Big up big down candlesticks
Big up big down candlesticks
Sometimes there are big (long) candlesticks that form downwards and other form upwards.
The big up and down candlesticks are in most cases caused by
sudden events that happen in the market.
It may be as a result of news or some other factors.
These big up and big down candlesticks also form within
very short time intervals and they are very risky
if they form when you are trading in the opposite direction and
you have no stop loss.
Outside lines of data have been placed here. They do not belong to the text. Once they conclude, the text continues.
Cardiolipin Biosynthesis CL(a-15:0/a-17:0/i-21:0/a-25:0) (PW432564)

Organism: Mus musculus
Category: Metabolic
Propagated by homology from PW372682

Description
Cardiolipin (CL) is an important component of the inner mitochondrial membrane where it constitutes about 20% of the total lipid composition. It is essential for the optimal function of numerous enzymes that are involved in mitochondrial energy metabolism (Wikipedia). Cardiolipin biosynthesis occurs mainly in the mitochondria, but there also exists an alternative synthesis route for CDP-diacylglycerol that takes place in the endoplasmic reticulum. This second route may supplement this pathway. All membrane-localized enzymes are coloured dark green in the image. First, dihydroxyacetone phosphate (or glycerone phosphate) from glycolysis is used by the cytosolic enzyme glycerol-3-phosphate dehydrogenase [NAD(+)] to synthesize sn-glycerol 3-phosphate. Second, the mitochondrial outer membrane enzyme glycerol-3-phosphate acyltransferase esterifies an acyl-group to the sn-1 position of sn-glycerol 3-phosphate to form 1-acyl-sn-glycerol 3-phosphate (lysophosphatidic acid or LPA). Third, the enzyme 1-acyl-sn-glycerol-3-phosphate acyltransferase converts LPA into phosphatidic acid (PA or 1,2-diacyl-sn-glycerol 3-phosphate) by esterifying an acyl-group to the sn-2 position of the glycerol backbone. PA is then transferred to the inner mitochondrial membrane to continue cardiolipin synthesis. Fourth, magnesium-dependent phosphatidate cytidylyltransferase catalyzes the conversion of PA into CDP-diacylglycerol. Fifth, CDP-diacylglycerol--glycerol-3-phosphate 3-phosphatidyltransferase synthesizes phosphatidylglycerophosphate (PGP). Sixth, phosphatidylglycerophosphatase and protein-tyrosine phosphatase dephosphorylates PGP to form phosphatidylglycerol (PG). Last, cardiolipin synthase catalyzes the synthesis of cardiolipin by transferring a phosphatidyl group from a second CDP-diacylglycerol to PG. It requires a divalent metal cation cofactor.
Fatty acid biosynthesis, elongation (module M00083, complete in this genome):
1. Acetyl-[acyl-carrier protein] + Malonyl-[acyl-carrier protein] => Acetoacetyl-[acp]. Acetyl-[acyl-carrier protein] + Malonyl-[acyl-carrier protein] <=> Acetoacetyl-[acp] + CO2 + Acyl-carrier protein (R04355, EC 2.3.1.41). Catalysed by 3-oxoacyl-[acyl-carrier-protein] synthase I: GFH30_03025.
2. Acetoacetyl-[acp] => (3R)-3-Hydroxybutanoyl-[acyl-carrier protein]. (3R)-3-Hydroxybutanoyl-[acyl-carrier protein] + NADP+ <=> Acetoacetyl-[acp] + NADPH + H+ (R04533, EC 1.1.1.100). Catalysed by 3-oxoacyl-[acyl-carrier protein] reductase: fabG (GFH30_03005), GFH30_07520.
3. (3R)-3-Hydroxybutanoyl-[acyl-carrier protein] => But-2-enoyl-[acyl-carrier protein]. (3R)-3-Hydroxybutanoyl-[acyl-carrier protein] <=> But-2-enoyl-[acyl-carrier protein] + H2O (R04428, EC 4.2.1.59). Catalysed by 3-hydroxyacyl-[acyl-carrier-protein] dehydratase: fabZ (GFH30_05780).
4. But-2-enoyl-[acyl-carrier protein] => Butyryl-[acp]. Butyryl-[acp] + NAD+ <=> But-2-enoyl-[acyl-carrier protein] + NADH + H+ (R04429, EC 1.3.1.9). Catalysed by enoyl-[acyl-carrier protein] reductase I: GFH30_02195. Alternatively: Butyryl-[acp] + NADP+ <=> But-2-enoyl-[acyl-carrier protein] + NADPH + H+ (R04430, EC 1.3.1.10). Catalysed by enoyl-[acyl-carrier protein] reductase I: GFH30_02195.
5. Butyryl-[acp] + Malonyl-[acyl-carrier protein] => 3-Oxohexanoyl-[acp]. Butyryl-[acp] + Malonyl-[acyl-carrier protein] <=> 3-Oxohexanoyl-[acp] + CO2 + Acyl-carrier protein (R04952, EC 2.3.1.41). Catalysed by 3-oxoacyl-[acyl-carrier-protein] synthase I: GFH30_03025.
6. 3-Oxohexanoyl-[acp] => (3R)-3-Hydroxyhexanoyl-[acyl-carrier protein]. (3R)-3-Hydroxyhexanoyl-[acyl-carrier protein] + NADP+ <=> 3-Oxohexanoyl-[acp] + NADPH + H+ (R04953, EC 1.1.1.100). Catalysed by 3-oxoacyl-[acyl-carrier protein] reductase: fabG, GFH30_07520.
7. (3R)-3-Hydroxyhexanoyl-[acyl-carrier protein] => trans-Hex-2-enoyl-[acp]. (3R)-3-Hydroxyhexanoyl-[acyl-carrier protein] <=> trans-Hex-2-enoyl-[acp] + H2O (R04954, EC 4.2.1.59). Catalysed by 3-hydroxyacyl-[acyl-carrier-protein] dehydratase: fabZ.
8. trans-Hex-2-enoyl-[acp] => Hexanoyl-[acp]. Hexanoyl-[acp] + NAD+ <=> trans-Hex-2-enoyl-[acp] + NADH + H+ (R04955, EC 1.3.1.9). Catalysed by enoyl-[acyl-carrier protein] reductase I: GFH30_02195. Alternatively: Hexanoyl-[acp] + NADP+ <=> trans-Hex-2-enoyl-[acp] + NADPH + H+ (R04956, EC 1.3.1.10). Catalysed by enoyl-[acyl-carrier protein] reductase I: GFH30_02195.
9. Hexanoyl-[acp] + Malonyl-[acyl-carrier protein] => 3-Oxooctanoyl-[acp]. Hexanoyl-[acp] + Malonyl-[acyl-carrier protein] <=> 3-Oxooctanoyl-[acp] + CO2 + Acyl-carrier protein (R04957, EC 2.3.1.41). Catalysed by 3-oxoacyl-[acyl-carrier-protein] synthase I: GFH30_03025.
10. 3-Oxooctanoyl-[acp] => (3R)-3-Hydroxyoctanoyl-[acyl-carrier protein]. (3R)-3-Hydroxyoctanoyl-[acyl-carrier protein] + NADP+ <=> 3-Oxooctanoyl-[acp] + NADPH + H+ (R04536, EC 1.1.1.100). Catalysed by 3-oxoacyl-[acyl-carrier protein] reductase: fabG, GFH30_07520.
11. (3R)-3-Hydroxyoctanoyl-[acyl-carrier protein] => trans-Oct-2-enoyl-[acp]. (3R)-3-Hydroxyoctanoyl-[acyl-carrier protein] <=> trans-Oct-2-enoyl-[acp] + H2O (R04537, EC 4.2.1.59). Catalysed by 3-hydroxyacyl-[acyl-carrier-protein] dehydratase: fabZ.
12. trans-Oct-2-enoyl-[acp] => Octanoyl-[acp]. Octanoyl-[acp] + NAD+ <=> trans-Oct-2-enoyl-[acp] + NADH + H+ (R04958, EC 1.3.1.9). Catalysed by enoyl-[acyl-carrier protein] reductase I: GFH30_02195. Alternatively: Octanoyl-[acp] + NADP+ <=> trans-Oct-2-enoyl-[acp] + NADPH + H+ (R04959, EC 1.3.1.10). Catalysed by enoyl-[acyl-carrier protein] reductase I: GFH30_02195.
13. Octanoyl-[acp] + Malonyl-[acyl-carrier protein] => 3-Oxodecanoyl-[acp]. Octanoyl-[acp] + Malonyl-[acyl-carrier protein] <=> 3-Oxodecanoyl-[acp] + CO2 + Acyl-carrier protein (R04960, EC 2.3.1.41). Catalysed by 3-oxoacyl-[acyl-carrier-protein] synthase I: GFH30_03025.
14. 3-Oxodecanoyl-[acp] => (3R)-3-Hydroxydecanoyl-[acyl-carrier protein]. (3R)-3-Hydroxydecanoyl-[acyl-carrier protein] + NADP+ <=> 3-Oxodecanoyl-[acp] + NADPH (R04534, EC 1.1.1.100). Catalysed by 3-oxoacyl-[acyl-carrier protein] reductase: fabG, GFH30_07520.
15. (3R)-3-Hydroxydecanoyl-[acyl-carrier protein] => trans-Dec-2-enoyl-[acp]. (3R)-3-Hydroxydecanoyl-[acyl-carrier protein] <=> trans-Dec-2-enoyl-[acp] + H2O (R04535, EC 4.2.1.59). Catalysed by 3-hydroxyacyl-[acyl-carrier-protein] dehydratase: fabZ.
16. trans-Dec-2-enoyl-[acp] => Decanoyl-[acp]. Decanoyl-[acp] + NAD+ <=> trans-Dec-2-enoyl-[acp] + NADH + H+ (R04961, EC 1.3.1.9). Catalysed by enoyl-[acyl-carrier protein] reductase I: GFH30_02195. Alternatively: Decanoyl-[acp] + NADP+ <=> trans-Dec-2-enoyl-[acp] + NADPH + H+ (R04962, EC 1.3.1.10). Catalysed by enoyl-[acyl-carrier protein] reductase I: GFH30_02195.
17. Decanoyl-[acp] + Malonyl-[acyl-carrier protein] => 3-Oxododecanoyl-[acp]. Decanoyl-[acp] + Malonyl-[acyl-carrier protein] <=> 3-Oxododecanoyl-[acp] + CO2 + Acyl-carrier protein (R04963, EC 2.3.1.41). Catalysed by 3-oxoacyl-[acyl-carrier-protein] synthase I: GFH30_03025.
18. 3-Oxododecanoyl-[acp] => (3R)-3-Hydroxydodecanoyl-[acyl-carrier protein]. (3R)-3-Hydroxydodecanoyl-[acyl-carrier protein] + NADP+ <=> 3-Oxododecanoyl-[acp] + NADPH + H+ (R04964, EC 1.1.1.100). Catalysed by 3-oxoacyl-[acyl-carrier protein] reductase: fabG, GFH30_07520.
19. (3R)-3-Hydroxydodecanoyl-[acyl-carrier protein] => trans-Dodec-2-enoyl-[acp]. (3R)-3-Hydroxydodecanoyl-[acyl-carrier protein] <=> trans-Dodec-2-enoyl-[acp] + H2O (R04965, EC 4.2.1.59). Catalysed by 3-hydroxyacyl-[acyl-carrier-protein] dehydratase: fabZ.
20. trans-Dodec-2-enoyl-[acp] => Dodecanoyl-[acyl-carrier protein]. Dodecanoyl-[acyl-carrier protein] + NAD+ <=> trans-Dodec-2-enoyl-[acp] + NADH + H+ (R04724, EC 1.3.1.9). Catalysed by enoyl-[acyl-carrier protein] reductase I: GFH30_02195. Alternatively: Dodecanoyl-[acyl-carrier protein] + NADP+ <=> trans-Dodec-2-enoyl-[acp] + NADPH + H+ (R04725, EC 1.3.1.10). Catalysed by enoyl-[acyl-carrier protein] reductase I: GFH30_02195.
21. Dodecanoyl-[acyl-carrier protein] + Malonyl-[acyl-carrier protein] => 3-Oxotetradecanoyl-[acp]. Dodecanoyl-[acyl-carrier protein] + Malonyl-[acyl-carrier protein] <=> 3-Oxotetradecanoyl-[acp] + CO2 + Acyl-carrier protein (R04726, EC 2.3.1.41). Catalysed by 3-oxoacyl-[acyl-carrier-protein] synthase I: GFH30_03025.
22. 3-Oxotetradecanoyl-[acp] => (3R)-3-Hydroxytetradecanoyl-[acyl-carrier protein]. (3R)-3-Hydroxytetradecanoyl-[acyl-carrier protein] + NADP+ <=> 3-Oxotetradecanoyl-[acp] + NADPH + H+ (R04566, EC 1.1.1.100). Catalysed by 3-oxoacyl-[acyl-carrier protein] reductase: fabG, GFH30_07520.
23. (3R)-3-Hydroxytetradecanoyl-[acyl-carrier protein] => trans-Tetradec-2-enoyl-[acp]. (3R)-3-Hydroxytetradecanoyl-[acyl-carrier protein] <=> trans-Tetradec-2-enoyl-[acp] + H2O (R04568, EC 4.2.1.59). Catalysed by 3-hydroxyacyl-[acyl-carrier-protein] dehydratase: fabZ.
24. trans-Tetradec-2-enoyl-[acp] => Tetradecanoyl-[acp]. Tetradecanoyl-[acp] + NAD+ <=> trans-Tetradec-2-enoyl-[acp] + NADH + H+ (R04966, EC 1.3.1.9). Catalysed by enoyl-[acyl-carrier protein] reductase I: GFH30_02195. Alternatively: Tetradecanoyl-[acp] + NADP+ <=> trans-Tetradec-2-enoyl-[acp] + NADPH + H+ (R04967, EC 1.3.1.10). Catalysed by enoyl-[acyl-carrier protein] reductase I: GFH30_02195.
25. Tetradecanoyl-[acp] + Malonyl-[acyl-carrier protein] => 3-Oxohexadecanoyl-[acp]. Tetradecanoyl-[acp] + Malonyl-[acyl-carrier protein] <=> 3-Oxohexadecanoyl-[acp] + CO2 + Acyl-carrier protein (R04968, EC 2.3.1.41). Catalysed by 3-oxoacyl-[acyl-carrier-protein] synthase I: GFH30_03025.
26. 3-Oxohexadecanoyl-[acp] => (3R)-3-Hydroxypalmitoyl-[acyl-carrier protein]. (3R)-3-Hydroxypalmitoyl-[acyl-carrier protein] + NADP+ <=> 3-Oxohexadecanoyl-[acp] + NADPH + H+ (R04543, EC 1.1.1.100). Catalysed by 3-oxoacyl-[acyl-carrier protein] reductase: fabG, GFH30_07520.
27. (3R)-3-Hydroxypalmitoyl-[acyl-carrier protein] => trans-Hexadec-2-enoyl-[acp]. (3R)-3-Hydroxypalmitoyl-[acyl-carrier protein] <=> trans-Hexadec-2-enoyl-[acp] + H2O (R04544, EC 4.2.1.59). Catalysed by 3-hydroxyacyl-[acyl-carrier-protein] dehydratase: fabZ.
28. trans-Hexadec-2-enoyl-[acp] => Hexadecanoyl-[acp]. Hexadecanoyl-[acp] + NAD+ <=> trans-Hexadec-2-enoyl-[acp] + NADH + H+ (R04969, EC 1.3.1.9). Catalysed by enoyl-[acyl-carrier protein] reductase I: GFH30_02195. Alternatively: Hexadecanoyl-[acp] + NADP+ <=> trans-Hexadec-2-enoyl-[acp] + NADPH + H+ (R04970, EC 1.3.1.10). Catalysed by enoyl-[acyl-carrier protein] reductase I: GFH30_02195.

Also, in some cases,
the big up and big down candlesticks are followed by a retracement
of the market prices back to the same price level
as before the big candlesticks form.
Therefore, it is also important to always use a take profit when trading.
The trader should never place a trade during the formation of the
big up and the big down candlesticks without any prior analysis.
Middle of the day middle of the range candlesticks
When using daily ranges to trade, the trader should be able to determine
the candlesticks that form at the beginning of the daily range and those
that form at the middle of the range as well as those that form in the end of the range.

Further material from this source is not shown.